I WISH to express my disappointment with Emmanuel Milingo, the former Catholic Archbishop of Lusaka, Zambia, for scandalising the church by his recent public persistence in trying to persuade the Vatican to allow priests to marry.
fy>Celibacy is a time-honoured tradition that has been embraced and guarded by the Catholic Church for centuries as a brilliant jewel.
The Second Vatican Council confirmed that the Christian priesthood can be understood only in the light of the newness of Christ, the Supreme Pontiff and eternal priest, who instituted the priesthood of the ministry as a real participation in His own unique priesthood.
To share authentically in the ministerial priesthood of Christ means to devote one’s entire life to the faith while sharing with Christ his very condition of living.
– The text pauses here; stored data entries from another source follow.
Vitamin B2 metabolism in Klebsiella pneumoniae G5 2
Subsystem of AGORA2 Klebsiella pneumoniae G5 2, a genome-scale metabolic model of Klebsiella pneumoniae G5 2, version 2.01. It holds 15 reactions and 23 genes.
Reactions are grouped by the subsystem they have in other AGORA2 strains.

- D-ribulose 5-phosphate(2-) → 3,4-dihydroxy-2-butanone 4-phosphate + Formate + H+ in the cytoplasm. 3,4-Dihydroxy-2-butanone-4-phosphate synthase (EC 4.1.99.12), encoded by K689_RS0108655 and (WP_032429421.1 or K689_RS0118535). MetaNetX MNXR26412.
- 4-(1-D-Ribitylamino)-5-aminouracil + 3,4-dihydroxy-2-butanone 4-phosphate → 6,7-Dimethyl-8-(1-D-ribityl)lumazine + 2 H2O + phosphate in the cytoplasm. riboflavin synthase (EC 2.5.1.9), encoded by K689_RS0101785 or WP_001021161.1. MetaNetX MNXR82301.
- 2 6,7-Dimethyl-8-(1-D-ribityl)lumazine → 4-(1-D-Ribitylamino)-5-aminouracil + Riboflavin in the cytoplasm. riboflavin synthase (EC 2.5.1.9), encoded by K689_RS0104920. MetaNetX MNXR84099.
- CTP + Riboflavin ⇌ CDP + FMN + H+ in the cytoplasm. CTP:riboflavin 5-phosphotransferase, encoded by WP_004900844.1.
- FMN + H2O → phosphate + Riboflavin in the cytoplasm. Acid Phosphatase (FMN) (EC 3.1.3.2), encoded by WP_004151530.1 or WP_004212174.1. MetaNetX MNXR68280.
- ATP + Riboflavin → ADP + FMN + H+ in the cytoplasm. Riboflavin Kinase (EC 2.7.1.26), encoded by K689_RS0103685 and K689_RS0103685. KEGG R00549; MetaNetX MNXR103429.
- ATP + FMN + H+ → FAD + Diphosphate in the cytoplasm. FMN Adenylyltransferase (EC 2.7.7.2), encoded by K689_RS0103685 and K689_RS0103685. Rhea 17240; KEGG R00161; MetaNetX MNXR95501.
- FMN + H+ + NADH → Reduced FMN + NAD+ in the cytoplasm. FMN reductase (EC 1.5.1.29), encoded by K689_RS0117390 or WP_004176611.1. MetaNetX MNXR69003.
- 4 Fe2+ + 4 H+ + O2 → 4 Fe3+ + 2 H2O in the cytoplasm. Ferroxidase (EC 1.16.3.1), encoded by K689_RS0110365. MetaNetX MNXR2250.
- GTP + 3 H2O → 2,5-Diamino-6-hydroxy-4-(5-phosphoribosylamino)-pyrimidine + Formate + 2 H+ + Diphosphate in the cytoplasm. GTP cyclohydrolase II (EC 3.5.4.25), encoded by WP_032429421.1 or K689_RS0118535. MetaNetX MNXR2835.
- 2,5-Diamino-6-hydroxy-4-(5-phosphoribosylamino)-pyrimidine + H2O + H+ → 5-Amino-6-(5-phosphoribosylamino)uracil + Ammonium in the cytoplasm. diaminohydroxyphosphoribosylaminopyrimidine deaminase (EC 3.5.4.26), encoded by (K689_RS0101780 and K689_RS0101780) or WP_021440173.1 or K689_RS0123140. MetaNetX MNXR82287.
- 5-Amino-6-(5-phosphoribosylamino)uracil + H+ + NADPH → 5-Amino-6-(5-phosphoribitylamino)uracil + NADP+ in the cytoplasm. 5-amino-6-(5-phosphoribosylamino)uracil reductase (EC 1.1.1.193), encoded by K689_RS0101780 or K689_RS0101780. MetaNetX MNXR745.
- 5-Amino-6-(5-phosphoribitylamino)uracil + H2O → 4-(1-D-Ribitylamino)-5-aminouracil + phosphate in the cytoplasm. pyrimidine phosphatase (EC 3.1.3.-), encoded by WP_002911505.1. MetaNetX MNXR4352.
- ATP + GTP → AMP + Guanosine 3-diphosphate 5-triphosphate + H+ in the cytoplasm. GTP diphosphokinase (EC 2.7.6.5), encoded by K689_RS0126400 or K689_RS0123415. MetaNetX MNXR69192.
- H2O + NMN → phosphate + N-Ribosylnicotinamide in the cytoplasm. 5-Nucleotidase (dTMP) (EC 3.1.3.35, 3.1.3.5, 3.1.3.89), encoded by K689_RS0112665 or WP_032428457.1 or K689_RS0102275 or K689_RS0116685. MetaNetX MNXR15016.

Indeed Jesus promised a more abundant recompense to anyone who should leave home, family, wife and children for the sake of the Kingdom of God (Luke 18: 29-30).
There is ample evidence in the words of Jesus and St Paul (Matt xix 12; Cor, vii, 7-8 and 32-35) for looking upon virginity as the higher call, and by inference, as the condition befitting those who are set apart for work of the ministry.
In the words of Pope John Paul II: “The value of celibacy as a complete gift of self to the Lord and his church must be carefully safeguarded…The life of chastity, poverty, and obedience willingly embraced and faithfully lived confutes the conventional wisdom of the world and challenges the commonly accepted vision of life.”
Allowing Roman Catholic priests to marry might resolve the priest shortage but would create new and equally serious problems.
Married priests divert their attention away from their parishes to their wives and children, assuring their care and education. In addition, a priest with a family is more difficult to move to a different parish.